*Aim of the exercise:* Consider the records below. How many of their lines include the word "thioredoxin"? State the number and nothing else.

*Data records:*
A KEGG organism pathway
Organism: Nesoenas mayeri (pink pigeon)
Only part of this genome's gene assignments is listed here.

Reactions:
L-Selenocysteine => L-Alanine + Hydrogen selenide. L-Selenocysteine + Reduced acceptor <=> Hydrogen selenide + L-Alanine + Acceptor (R03599, EC 4.4.1.16). Catalysed by selenocysteine lyase: SCLY (308043426).
Hydrogen selenide => Selenophosphoric acid. ATP + Hydrogen selenide + H2O <=> AMP + Selenophosphoric acid + Orthophosphate (R03595, EC 2.7.9.3). Catalysed by selenide, water dikinase: SEPHS1 (308052673).
O-Phosphoseryl-tRNA(Sec) + Selenophosphoric acid => L-Selenocysteinyl-tRNA(Sec). O-Phosphoseryl-tRNA(Sec) + Selenophosphoric acid + H2O <=> L-Selenocysteinyl-tRNA(Sec) + 2 Orthophosphate (R08224, EC 2.9.1.2). Catalysed by O-phospho-L-seryl-tRNASec:L-selenocysteinyl-tRNA synthase: SEPSECS (308039926).
Se-Methyl-L-selenocysteine => Methaneselenol. Se-Methyl-L-selenocysteine + H2O <=> Pyruvate + Ammonia + Methaneselenol (R09366, EC 4.4.1.13). Catalysed by kynurenine---oxoglutarate transaminase / cysteine-S-conjugate beta-lyase / glutamine---phenylpyruvate transaminase: KYAT3 (308043248), KYAT1 (308047538).
Se-Methyl-L-selenocysteine => Methylselenopyruvate. Se-Methyl-L-selenocysteine + 4-Methylthio-2-oxobutanoic acid <=> Methylselenopyruvate + L-Methionine (R09373, EC 2.6.1.-). Catalysed by kynurenine---oxoglutarate transaminase / cysteine-S-conjugate beta-lyase / glutamine---phenylpyruvate transaminase: KYAT3, KYAT1.
L-Selenocystathionine => Selenohomocysteine. L-Selenocystathionine + H2O <=> Selenohomocysteine + Ammonia + Pyruvate (R04941, EC 4.4.1.13). Catalysed by kynurenine---oxoglutarate transaminase / cysteine-S-conjugate beta-lyase / glutamine---phenylpyruvate transaminase: KYAT3, KYAT1.
Selenite => Hydrogen selenide. Hydrogen selenide + 3 NADP+ + 3 H2O <=> Selenite + 3 NADPH + 5 H+ (R03596, EC 1.8.1.9). Catalysed by thioredoxin reductase (NADPH): TXNRD3 (308044255), TXNRD2 (308047254), TXNRD1 (308053243).
Methylselenic acid => Methaneselenol. 2 NADPH + 2 H+ + Methylselenic acid <=> 2 NADP+ + 2 H2O + Methaneselenol (R09372, EC 1.8.1.9). Catalysed by thioredoxin reductase (NADPH): TXNRD3, TXNRD2, TXNRD1.

The pathway described above: Selenocompound metabolism - Nesoenas mayeri (pink pigeon)
KEGG pathway nmay00450
Class: Metabolism > Metabolism of other amino acids
Nutrient uptake > metal homeostasis > copper > regulation
Trifolium pratense, MapMan bin assignment (PLAZA 5.0)

Identifier: 25.4.3.1
Parent terms: is a Nutrient uptake > metal homeostasis > copper
Child terms with annotated genes: Nutrient uptake > metal homeostasis > copper > regulation > copper homeostasis regulator (SPL7) (1); Nutrient uptake > metal homeostasis > copper > regulation > copper homeostasis co-regulator (KIN17) (1); Nutrient uptake > metal homeostasis > copper > regulation > bHLH-Ib-class iron/copper homeostasis regulator (2)

Nutrient uptake > metal homeostasis > copper > regulation > copper homeostasis regulator (SPL7) (1):
TPR.G18032

Nutrient uptake > metal homeostasis > copper > regulation > copper homeostasis co-regulator (KIN17) (1):
TPR.G29126

Nutrient uptake > metal homeostasis > copper > regulation > bHLH-Ib-class iron/copper homeostasis regulator (2):
TPR.G32716 TPR.G19138
# LEC2 targets

Organism: Camelina sativa
Source: PlantRegMap
Method: promoter motif matches that lie in conserved elements or pass the FunTFBS conservation filter

Targets with a functional binding site (FunTFBS) (29):
Csa18g005380 Csa06g044260 Csa05g090300 Csa08g027710 Csa17g083270 Csa03g055440 Csa10g027970 Csa14g055660 Csa07g012680 Csa03g004610 Csa14g008420 Csa13g034930 Csa09g044030 Csa04g054230 Csa20g054200 Csa05g007470 Csa04g060840 Csa20g054210 Csa03g052870 Csa12g077860 Csa16g014430 Csa08g027720 Csa03g010420 Csa02g064440 Csa10g024910
Csa13g034920 Csa14g055770 Csa03g055330 Csa03g052860

Transcription factor gene: Csa14g035910
Product: AP2/B3-like transcriptional factor family protein
A KEGG organism pathway
Organism: Antrostomus carolinensis (chuck-will's-widow) (Eukaryotes > Animals > Birds > other Neoaves)
Only part of this genome's gene assignments is listed here.

[Reaction sequence 1]
(1) Dimethylallyl diphosphate + Isopentenyl diphosphate => Geranyl diphosphate. Dimethylallyl diphosphate + Isopentenyl diphosphate <=> Diphosphate + Geranyl diphosphate (R01658, EC 2.5.1.1). Catalysed by farnesyl diphosphate synthase: FDPS (104517814); geranylgeranyl diphosphate synthase, type III: GGPS1 (104525233).
(2) Geranyl diphosphate + Isopentenyl diphosphate => trans,trans-Farnesyl diphosphate. Geranyl diphosphate + Isopentenyl diphosphate <=> Diphosphate + trans,trans-Farnesyl diphosphate (R02003, EC 2.5.1.10). Catalysed by farnesyl diphosphate synthase: FDPS; geranylgeranyl diphosphate synthase, type III: GGPS1.
(3) trans,trans-Farnesyl diphosphate + Isopentenyl diphosphate => Geranylgeranyl diphosphate. trans,trans-Farnesyl diphosphate + Isopentenyl diphosphate <=> Diphosphate + Geranylgeranyl diphosphate (R02061, EC 2.5.1.29). Catalysed by geranylgeranyl diphosphate synthase, type III: GGPS1.

[Reaction sequence 2]
(1) Acetyl-CoA <=> Acetoacetyl-CoA. 2 Acetyl-CoA <=> CoA + Acetoacetyl-CoA (R00238, EC 2.3.1.9). Catalysed by acetyl-CoA C-acetyltransferase: ACAT1 (104518520).
(2) Acetoacetyl-CoA + Acetyl-CoA => (S)-3-Hydroxy-3-methylglutaryl-CoA. (S)-3-Hydroxy-3-methylglutaryl-CoA + CoA <=> Acetyl-CoA + H2O + Acetoacetyl-CoA (R01978, EC 2.3.3.10). Catalysed by hydroxymethylglutaryl-CoA synthase: HMGCS1 (104519139).
(3) (S)-3-Hydroxy-3-methylglutaryl-CoA => (R)-Mevalonate. (R)-Mevalonate + CoA + 2 NADP+ <=> (S)-3-Hydroxy-3-methylglutaryl-CoA + 2 NADPH + 2 H+ (R02082, EC 1.1.1.34). Catalysed by hydroxymethylglutaryl-CoA reductase (NADPH): HMGCR (104529373).
(4) (R)-Mevalonate => (R)-5-Phosphomevalonate. ATP + (R)-Mevalonate <=> ADP + (R)-5-Phosphomevalonate (R02245, EC 2.7.1.36). Catalysed by mevalonate kinase: MVK (104520598).
(5) (R)-5-Phosphomevalonate => (R)-5-Diphosphomevalonate. Reaction R03245. No gene of this genome is placed on this step.
(6) (R)-5-Diphosphomevalonate => Isopentenyl diphosphate. Reaction R01121. No gene of this genome is placed on this step.
(7) Isopentenyl diphosphate <=> Dimethylallyl diphosphate (R01123, EC 5.3.3.2). Catalysed by isopentenyl-diphosphate Delta-isomerase: 104519407.

[Further reactions]
trans,trans-Farnesyl diphosphate => ditrans,polycis-Polyprenyl diphosphate. trans,trans-Farnesyl diphosphate + n Isopentenyl diphosphate <=> ditrans,polycis-Polyprenyl diphosphate + n Diphosphate (R05556, EC 2.5.1.87). Catalysed by ditrans,polycis-polyprenyl diphosphate synthase: DHDDS (104518822); dehydrodolichyl diphosphate syntase complex subunit NUS1: NUS1 (104519225).
trans,trans-Farnesyl diphosphate => all-trans-Decaprenyl diphosphate. trans,trans-Farnesyl diphosphate + 7 Isopentenyl diphosphate <=> all-trans-Decaprenyl diphosphate + 7 Diphosphate (R09249, EC 2.5.1.91). Catalysed by decaprenyl-diphosphate synthase subunit 1: PDSS1 (104520519); decaprenyl-diphosphate synthase subunit 2: PDSS2 (104523307).
trans,trans-Farnesyl diphosphate => S-Farnesyl protein. trans,trans-Farnesyl diphosphate + Protein-cysteine <=> S-Farnesyl protein + Diphosphate (R09844, EC 2.5.1.58). Catalysed by protein farnesyltransferase/geranylgeranyltransferase type-1 subunit alpha: FNTA (104519035).
S-Farnesyl protein => Protein C-terminal S-farnesyl-L-cysteine. S-Farnesyl protein + H2O <=> Protein C-terminal S-farnesyl-L-cysteine + Peptide (R09845, EC 3.4.24.84). Catalysed by STE24 endopeptidase: ZMPSTE24 (104524972).
Farnesylcysteine => 2-trans,6-trans-Farnesal. Farnesylcysteine + Oxygen + H2O <=> 2-trans,6-trans-Farnesal + L-Cysteine + Hydrogen peroxide (R09562, EC 1.8.3.5, 1.8.3.6). Catalysed by prenylcysteine oxidase / farnesylcysteine lyase: PCYOX1 (104532924).

This pathway is Terpenoid backbone biosynthesis - Antrostomus carolinensis (chuck-will's-widow).
KEGG pathway acar00900
Class: Metabolism > Metabolism of terpenoids and polyketides

[Modules complete in this genome]
C10-C20 isoprenoid biosynthesis, non-plant eukaryotes (M00367)
Purine metabolism in Actinomadura rifamycini DSM 43936
Subsystem of EMBL GEMs Actinomadura rifamycini DSM 43936, a genome-scale metabolic model of Actinomadura rifamycini DSM 43936. It holds 3 reactions and 1 gene.
The model file names no subsystems; reactions are grouped by the subsystem or pathway that their identifiers have in BiGG, VMH, KEGG or MetaCyc.

1. Allantoin transport in via proton symport (ALLTNt2r)
   Allantoin [extracellular space] + H+ [extracellular space] <=> Allantoin [cytosol] + H+ [cytosol]

2. Deoxyguanosine kinase (DGNSK), EC 2.7.1.113, 2.7.1.145, 2.7.1.74
   ATP + Deoxyguanosine => ADP + DGMP + H+  (cytosol)

3. Nucleoside diphosphate kinase  ATPIDP (NDPK9), EC 2.7.4.6
   ATP + IDP => ADP + ITP  (cytosol)
   Genes: WP_026404351.1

*Problem solution:* 2